Die Opfer von Gelbkreuzgasvergiftungen sind gewöhnlich geistig nicht verwirrt, sie sinken in der Regel in eine tiefe Apathie, weil sie nicht von der Idee abzubringen sind, für immer erblindet zu sein. Deshalb fühlen sie sich verständlicherweise sehr unglücklich, sie sind verzagt und verzweifelt. Nach ein oder zwei Wochen sind die Lider der Patienten wieder soweit abgeschwollen, dass sie ihre Augen öffnen können. Zugleich kommt dann neuer Lebensmut in sie, weil sie wieder sehen und an dem äußeren Geschehen Anteil nehmen können.

Ganz anders bei dem Gefreiten Adolf Hitler. Nach seinen eigenen Angaben verlief seine Wiederherstellung nicht, wie es nach der Erfahrung bei anderen Verwundeten der Fall war. Nach der öffentlichen Bekanntgabe des Lazarettgeistlichen von der Niederlage Deutschlands erblindete Hitler von neuem. Er schrieb darüber:

»Während es mir um die Augen wieder schwarz ward, tastete und taumelte ich wieder zum Schlafsaal zurück, warf mich auf mein Lager und grub den brennenden Kopf in Decke und Kissen.«14

Nach Hitlers Angaben dauerte die Krise nach dem 11.11.1918 einige Tage fort. Es stellt sich die Frage: Warum wirkte das Gelbkreuzgas bei Hitler zunächst nervenanregend? Weshalb erblindete Adolf Hitler wieder bei der Nachricht von der deutschen Niederlage und warum konnte er plötzlich wieder sehen mit dem Auftrag, Deutschland zu erlösen? Wie entstand in Hitler die ungeheure Vorstellung, die Juden seien Deutschlands Verderben, so dass er in einem anhaltenden fanatischen Hass verharrte?

Die oft zitierte Stelle aus dem Buch »Mein Kampf« wird meist verstümmelt wiedergegeben.
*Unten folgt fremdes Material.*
Cell Envelope Biosynthesis in Cloacibacterium normanense DSM 15886
Subsystem of EMBL GEMs Cloacibacterium normanense DSM 15886, a genome-scale metabolic model of Cloacibacterium normanense DSM 15886. It holds 111 reactions and 34 genes.
The model file names no subsystems; reactions are grouped by the subsystem or pathway that their identifiers have in BiGG, VMH, KEGG or MetaCyc.

reaction | equation | compartment | EC | gene rule | PMID
3-oxoacyl-[acyl-carrier-protein] reductase (n-C4:0) | Acetoacetyl-ACP + H+ + NADPH <=> (3R)-3-Hydroxyacyl-[acyl-carrier protein] + NADP+ | cytosol | 1.1.1.100 | fabG [WP_069799888_1] | -
3-hydroxyacyl-[acyl-carrier-protein] dehydratase (n-C4:0) | (3R)-3-Hydroxyacyl-[acyl-carrier protein] => But-2-enoyl-[acyl-carrier protein] + H2O | cytosol | 4.2.1.58 | - | -
Enoyl-[acyl-carrier-protein] reductase (NADH) (n-C4:0) | But-2-enoyl-[acyl-carrier protein] + H+ + NADH => Butyryl-ACP (n-C4:0ACP) + NAD+ | cytosol | 2.3.1.- | EB819_RS01820 [WP_069797133_1] or EB819_RS05225 [WP_069797512_1] | -
3-oxoacyl-[acyl-carrier-protein] synthase (n-C6:0) | Butyryl-ACP (n-C4:0ACP) + H+ + Malonyl-[acyl-carrier protein] => 3-Oxohexanoyl-[acyl-carrier protein] + Acyl carrier protein + CO2 | cytosol | 2.3.1.86 | EB819_RS06125 [WP_069796577_1] or EB819_RS02780 [WP_069797341_1] or fabF [WP_069800764_1] | -
3-oxoacyl-[acyl-carrier-protein] reductase (n-C6:0) | 3-Oxohexanoyl-[acyl-carrier protein] + H+ + NADPH <=> (R)-3-Hydroxyhexanoyl-[acyl-carrier protein] + NADP+ | cytosol | 2.3.1.86 | fabG [WP_069799888_1] | -
3-hydroxyacyl-[acyl-carrier-protein] dehydratase (n-C6:0) | (R)-3-Hydroxyhexanoyl-[acyl-carrier protein] => H2O + Trans-Hex-2-enoyl-[acyl-carrier protein] | cytosol | 4.2.1.59 | - | -
Enoyl-[acyl-carrier-protein] reductase (NADH) (n-C6:0) | H+ + NADH + Trans-Hex-2-enoyl-[acyl-carrier protein] => Hexanoyl-ACP (n-C6:0ACP) + NAD+ | cytosol | 2.3.1.- | EB819_RS01820 [WP_069797133_1] or EB819_RS05225 [WP_069797512_1] | -
3-oxoacyl-[acyl-carrier-protein] synthase (n-C8:0) | H+ + Hexanoyl-ACP (n-C6:0ACP) + Malonyl-[acyl-carrier protein] => 3-Oxooctanoyl-[acyl-carrier protein] + Acyl carrier protein + CO2 | cytosol | 2.3.1.86 | EB819_RS06125 [WP_069796577_1] or EB819_RS02780 [WP_069797341_1] or fabF [WP_069800764_1] | -
3-oxoacyl-[acyl-carrier-protein] reductase (n-C8:0) | 3-Oxooctanoyl-[acyl-carrier protein] + H+ + NADPH <=> (R)-3-Hydroxyoctanoyl-[acyl-carrier protein] + NADP+ | cytosol | 2.3.1.86 | fabG [WP_069799888_1] | -
3-hydroxyacyl-[acyl-carrier-protein] dehydratase (n-C8:0) | (R)-3-Hydroxyoctanoyl-[acyl-carrier protein] => H2O + Trans-Oct-2-enoyl-[acyl-carrier protein] | cytosol | 4.2.1.59 | - | -
Enoyl-[acyl-carrier-protein] reductase (NADH) (n-C8:0) | H+ + NADH + Trans-Oct-2-enoyl-[acyl-carrier protein] => NAD+ + Octanoyl-ACP (n-C8:0ACP) | cytosol | 2.3.1.- | EB819_RS01820 [WP_069797133_1] or EB819_RS05225 [WP_069797512_1] | -
3-oxoacyl-[acyl-carrier-protein] synthase (n-C10:0) | H+ + Malonyl-[acyl-carrier protein] + Octanoyl-ACP (n-C8:0ACP) => 3-Oxodecanoyl-[acyl-carrier protein] + Acyl carrier protein + CO2 | cytosol | 2.3.1.86 | EB819_RS06125 [WP_069796577_1] or EB819_RS02780 [WP_069797341_1] or fabF [WP_069800764_1] | -
3-oxoacyl-[acyl-carrier-protein] reductase (n-C10:0) | 3-Oxodecanoyl-[acyl-carrier protein] + H+ + NADPH <=> (R)-3-Hydroxydecanoyl-[acyl-carrier protein] + NADP+ | cytosol | 2.3.1.86 | fabG [WP_069799888_1] | -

Wir lesen in seinem Werk:

»Mit den Juden gibt es kein Paktieren, sondern nur das harte Entweder-Oder. Ich aber beschloss, Politiker zu werden.«15

Der erste Satz ist von dem zweiten nicht zu trennen.

Hitlers krankhafte Veränderung in geistlich-seelischen Reaktionen lässt sich am deutlichsten aus der Halluzination herauslesen, die einen zweitägigen Anfall tödlichen Trübsinns beendete. Die verschiedenartigen Schilderungen seiner übersinnlichen Anfälle beruhten jeweils auf Äußerungen, die er oder andere über ihn in den frühen Zwanzigerjahren gemacht haben.